(Extracted records)
·····

One subsystem of Path2Models BMID000000140908, a genome-scale metabolic model of Vibrio sp. EJY3: 1 reaction and 4 genes.
The model assigns no subsystems; reactions are grouped by the KEGG pathway of their KEGG reaction. Arrows are two-way because the pipeline did not curate directions.

1. Acetyl-CoA:carbon-dioxide ligase (ADP-forming), EC 6.4.1.2
   H(+) + malonyl-CoA(5-) + ADP + phosphate <=> acetyl-CoA(4-) + ATP + bicarbonate  (intracellular)
   Genes: VEJY3_11275 or VEJY3_11995 or VEJY3_14630 or VEJY3_14635
   KEGG R00742

Genes: VEJY3_11275, VEJY3_11995, VEJY3_14630, VEJY3_14635

Subsystem: Tetracycline biosynthesis
MapMan bin: Amino acid metabolism > biosynthesis > aspartate family > aspartate-derived amino acids > methionine > transsulfuration pathway > cystathionine beta-lyase
Species: Triticum turgidum
Database: MapMan bin assignment (PLAZA 5.0)
Identifier: 4.1.2.2.6.1.2
Parent terms: is a Amino acid metabolism > biosynthesis > aspartate family > aspartate-derived amino acids > methionine > transsulfuration pathway

Genes assigned to this bin (2):
- TRITD7Av1G041220
- TRITD7Bv1G014850
Receptor: zmp:0000000936
Organism: Danio rerio

Ligands in cell-cell communication lists:
- il1b: listed by ConnectomeDB2025; inferred from the human pair; PMID 2946959, 9062193, 9820540, 11278614, 26892022, 22315422
- il1fma: listed by ConnectomeDB2025; inferred from the human pair; PMID 9062194, 14734551, 30452921, 11466363, 29180446, 25729923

·····

The answer should consist only of the lines from the one with "Database: MapMan bin assignment (PLAZA 5.0)" to the final line of the records above, retyped word for word.

> _Answer to this task_:
Database: MapMan bin assignment (PLAZA 5.0)
Identifier: 4.1.2.2.6.1.2
Parent terms: is a Amino acid metabolism > biosynthesis > aspartate family > aspartate-derived amino acids > methionine > transsulfuration pathway

Genes assigned to this bin (2):
- TRITD7Av1G041220
- TRITD7Bv1G014850
Receptor: zmp:0000000936
Organism: Danio rerio

Ligands in cell-cell communication lists:
- il1b: listed by ConnectomeDB2025; inferred from the human pair; PMID 2946959, 9062193, 9820540, 11278614, 26892022, 22315422
- il1fma: listed by ConnectomeDB2025; inferred from the human pair; PMID 9062194, 14734551, 30452921, 11466363, 29180446, 25729923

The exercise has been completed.